= Peter Paul Benazech =

British engraver

Peter Paul Benazech (1744? - 1783?) was a British engraver.

==Life and work==
Benazech is said to have been born in London about the year 1744. He was a pupil of François Vivares, and worked as a draughtsman and engraver both in London and in Paris. His engravings are mostly of landscapes and marine subjects, the best being those after Dietrich and Vernet.

He also engraved a series of anatomical plates, a set of seven scenes from the Seven Years' War, and, in conjunction with Pierre-Charles Canot, four plates of engagements between the English and French fleets, after Francis Swaine. Besides these he engraved Peasants playing at Bowls after Adriaen van Ostade, and views in England after Chatelain and Brooks.

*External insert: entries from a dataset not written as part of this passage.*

Organism: Physcomitrium patens
Source: MapMan bin assignment (MapMan store resource 542)

Genes assigned to this bin (3):
- pp3c6_23830v3.1
- pp3c26_13440v3.1
- pp3c5_11090v3.1

MapMan bin: External stimuli response > virus > tobamovirus multiplication > small GTPase (ARL8)
Identifier: 26.11.2.4
Parent terms: is a External stimuli response > virus > tobamovirus multiplication
LPS lipid A biosynthesis in Vagococcus carniphilus

Class: Bacterial outer membrane biogenesis. Proteins placed by automatic annotation (unreviewed entries).

Member: UDP-N-acetylglucosamine diphosphorylase (EC 2.7.7.23); glucosamine-1-phosphate N-acetyltransferase (EC 2.3.1.157). Genes: glmU (CBF28_09190, A0A430B0A7)
  N-acetyl-alpha-D-glucosamine 1-phosphate + UTP + H(+) = UDP-N-acetyl-alpha-D-glucosamine + diphosphate [RHEA:13509]
  alpha-D-glucosamine 1-phosphate + acetyl-CoA = N-acetyl-alpha-D-glucosamine 1-phosphate + CoA + H(+) [RHEA:13725]
LPS lipid A biosynthesis in Thiohalocapsa marina

Class: Bacterial outer membrane biogenesis. Proteins placed by automatic annotation (unreviewed entries).

Member: UDP-N-acetylglucosamine diphosphorylase (EC 2.7.7.23); glucosamine-1-phosphate N-acetyltransferase (EC 2.3.1.157). Genes: glmU (F2Q65_06195, A0A5M8FME9)
  N-acetyl-alpha-D-glucosamine 1-phosphate + UTP + H(+) = UDP-N-acetyl-alpha-D-glucosamine + diphosphate [RHEA:13509]
  alpha-D-glucosamine 1-phosphate + acetyl-CoA = N-acetyl-alpha-D-glucosamine 1-phosphate + CoA + H(+) [RHEA:13725]
Member: UDP-3-O-(3-hydroxymyristoyl)glucosamine N-acyltransferase (EC 2.3.1.191). Genes: lpxD (F2Q65_10855, A0A5M8FM64)
  a UDP-3-O-[(3R)-3-hydroxyacyl]-alpha-D-glucosamine + a (3R)-hydroxyacyl-[ACP] = a UDP-2-N,3-O-bis[(3R)-3-hydroxyacyl]-alpha-D-glucosamine + holo-[ACP] + H(+) [RHEA:53836]
Member: lipid-A-disaccharide synthase (EC 2.4.1.182). Genes: lpxB (F2Q65_10870, A0A5M8FIP3)
  a lipid X + a UDP-2-N,3-O-bis[(3R)-3-hydroxyacyl]-alpha-D-glucosamine = a lipid A disaccharide + UDP + H(+) [RHEA:67828]
Organism: Legionella beliardensis. Proteins placed by automatic annotation (unreviewed entries).

Member: UDP-N-acetylglucosamine diphosphorylase (EC 2.7.7.23); glucosamine-1-phosphate N-acetyltransferase (EC 2.3.1.157). Genes: glmU (NCTC13315_02782, A0A378I4T6)
  N-acetyl-alpha-D-glucosamine 1-phosphate + UTP + H(+) = UDP-N-acetyl-alpha-D-glucosamine + diphosphate [RHEA:13509]
  alpha-D-glucosamine 1-phosphate + acetyl-CoA = N-acetyl-alpha-D-glucosamine 1-phosphate + CoA + H(+) [RHEA:13725]
Member: UDP-3-O-(3-hydroxymyristoyl)glucosamine N-acyltransferase (EC 2.3.1.191). Genes: lpxD_1 (NCTC13315_00140, A0A378I558)
  a UDP-3-O-[(3R)-3-hydroxyacyl]-alpha-D-glucosamine + a (3R)-hydroxyacyl-[ACP] = a UDP-2-N,3-O-bis[(3R)-3-hydroxyacyl]-alpha-D-glucosamine + holo-[ACP] + H(+) [RHEA:53836]
Member: lipid-A-disaccharide synthase (EC 2.4.1.182). Genes: lpxB (NCTC13315_01529, A0A378I2S0)
  a lipid X + a UDP-2-N,3-O-bis[(3R)-3-hydroxyacyl]-alpha-D-glucosamine = a lipid A disaccharide + UDP + H(+) [RHEA:67828]

Pathway: LPS lipid A biosynthesis (bacterial outer membrane biogenesis) in Legionella beliardensis.
LPS lipid A biosynthesis in Amaricoccus solimangrovi

Class: Bacterial outer membrane biogenesis. Proteins placed by automatic annotation (unreviewed entries).

Member: UDP-N-acetylglucosamine diphosphorylase (EC 2.7.7.23); glucosamine-1-phosphate N-acetyltransferase (EC 2.3.1.157). Genes: glmU (FJM51_17565, A0A501WFB9)
  N-acetyl-alpha-D-glucosamine 1-phosphate + UTP + H(+) = UDP-N-acetyl-alpha-D-glucosamine + diphosphate [RHEA:13509]
  alpha-D-glucosamine 1-phosphate + acetyl-CoA = N-acetyl-alpha-D-glucosamine 1-phosphate + CoA + H(+) [RHEA:13725]
Member: UDP-3-O-(3-hydroxymyristoyl)glucosamine N-acyltransferase (EC 2.3.1.191). Genes: lpxD (FJM51_09445, A0A501WNY9)
  a UDP-3-O-[(3R)-3-hydroxyacyl]-alpha-D-glucosamine + a (3R)-hydroxyacyl-[ACP] = a UDP-2-N,3-O-bis[(3R)-3-hydroxyacyl]-alpha-D-glucosamine + holo-[ACP] + H(+) [RHEA:53836]
LPS lipid A biosynthesis in Kribbella shirazensis

Class: Bacterial outer membrane biogenesis. Proteins placed by automatic annotation (unreviewed entries).

Member: UDP-N-acetylglucosamine diphosphorylase (EC 2.7.7.23); glucosamine-1-phosphate N-acetyltransferase (EC 2.3.1.157). Genes: glmU (BJY22_002671, A0A7X5V9N5)
  N-acetyl-alpha-D-glucosamine 1-phosphate + UTP + H(+) = UDP-N-acetyl-alpha-D-glucosamine + diphosphate [RHEA:13509]
  alpha-D-glucosamine 1-phosphate + acetyl-CoA = N-acetyl-alpha-D-glucosamine 1-phosphate + CoA + H(+) [RHEA:13725]
LPS lipid A biosynthesis in Legionella rubrilucens

Class: Bacterial outer membrane biogenesis. Proteins placed by automatic annotation (unreviewed entries).

Member: glucosamine-1-phosphate N-acetyltransferase (EC 2.3.1.157); UDP-N-acetylglucosamine diphosphorylase (EC 2.7.7.23). Genes: glmU_2 (Lrub_2784, A0A0W0XNK6)
  alpha-D-glucosamine 1-phosphate + acetyl-CoA = N-acetyl-alpha-D-glucosamine 1-phosphate + CoA + H(+) [RHEA:13725]
  N-acetyl-alpha-D-glucosamine 1-phosphate + UTP + H(+) = UDP-N-acetyl-alpha-D-glucosamine + diphosphate [RHEA:13509]
Member: UDP-3-O-(3-hydroxymyristoyl)glucosamine N-acyltransferase (EC 2.3.1.191). Genes: lpxD_3 (Lrub_2798, A0A0W0XMQ0), lpxD_2 (Lrub_2624, A0A0W0XN09)
  a UDP-3-O-[(3R)-3-hydroxyacyl]-alpha-D-glucosamine + a (3R)-hydroxyacyl-[ACP] = a UDP-2-N,3-O-bis[(3R)-3-hydroxyacyl]-alpha-D-glucosamine + holo-[ACP] + H(+) [RHEA:53836]
Member: lipid-A-disaccharide synthase (EC 2.4.1.182). Genes: lpxB_2 (Lrub_2625, A0A0W0XMX9), lpxB_1 (Lrub_0439, A0A0W0XXB0)
  a lipid X + a UDP-2-N,3-O-bis[(3R)-3-hydroxyacyl]-alpha-D-glucosamine = a lipid A disaccharide + UDP + H(+) [RHEA:67828]
Organism: Thermoanaerobacter siderophilus SR4. Proteins placed by automatic annotation (unreviewed entries).

Member: glucosamine-1-phosphate N-acetyltransferase (EC 2.3.1.157); UDP-N-acetylglucosamine diphosphorylase (EC 2.7.7.23). Genes: glmU (ThesiDRAFT1_1125, I9KT27)
  alpha-D-glucosamine 1-phosphate + acetyl-CoA = N-acetyl-alpha-D-glucosamine 1-phosphate + CoA + H(+) [RHEA:13725]
  N-acetyl-alpha-D-glucosamine 1-phosphate + UTP + H(+) = UDP-N-acetyl-alpha-D-glucosamine + diphosphate [RHEA:13509]

Pathway: LPS lipid A biosynthesis (bacterial outer membrane biogenesis) in Thermoanaerobacter siderophilus SR4.
Organism: Alteribacter keqinensis. Proteins placed by automatic annotation (unreviewed entries).

Member: glucosamine-1-phosphate N-acetyltransferase (EC 2.3.1.157); UDP-N-acetylglucosamine diphosphorylase (EC 2.7.7.23). Genes: glmU (EBO34_20040, A0A3M7TKK5)
  alpha-D-glucosamine 1-phosphate + acetyl-CoA = N-acetyl-alpha-D-glucosamine 1-phosphate + CoA + H(+) [RHEA:13725]
  N-acetyl-alpha-D-glucosamine 1-phosphate + UTP + H(+) = UDP-N-acetyl-alpha-D-glucosamine + diphosphate [RHEA:13509]

Pathway: LPS lipid A biosynthesis (bacterial outer membrane biogenesis) in Alteribacter keqinensis.
LPS lipid A biosynthesis in Streptomyces glebosus

Class: Bacterial outer membrane biogenesis. Proteins placed by automatic annotation (unreviewed entries).

Member: UDP-N-acetylglucosamine diphosphorylase (EC 2.7.7.23); glucosamine-1-phosphate N-acetyltransferase (EC 2.3.1.157). Genes: glmU (Sgleb_44890, A0A640SZZ2)
  N-acetyl-alpha-D-glucosamine 1-phosphate + UTP + H(+) = UDP-N-acetyl-alpha-D-glucosamine + diphosphate [RHEA:13509]
  alpha-D-glucosamine 1-phosphate + acetyl-CoA = N-acetyl-alpha-D-glucosamine 1-phosphate + CoA + H(+) [RHEA:13725]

The year of his death is not known, but his latest dated plate is "The Tomb of Virgil" after Hugh Dean, engraved in 1783. His son, Charles Benazech, was a notable portrait and history painter.

===Notable engravings===
- Peasants playing at Bowls; after Adriaen van Ostade.
- Fishermen; after Vernet.
- Return from fishing (after Vernet).
- A Calm at Sea (after Vernet).
- Morning (after Vernet).
- Four large landscapes (after Dietrich - engraved in 1770 and 1771).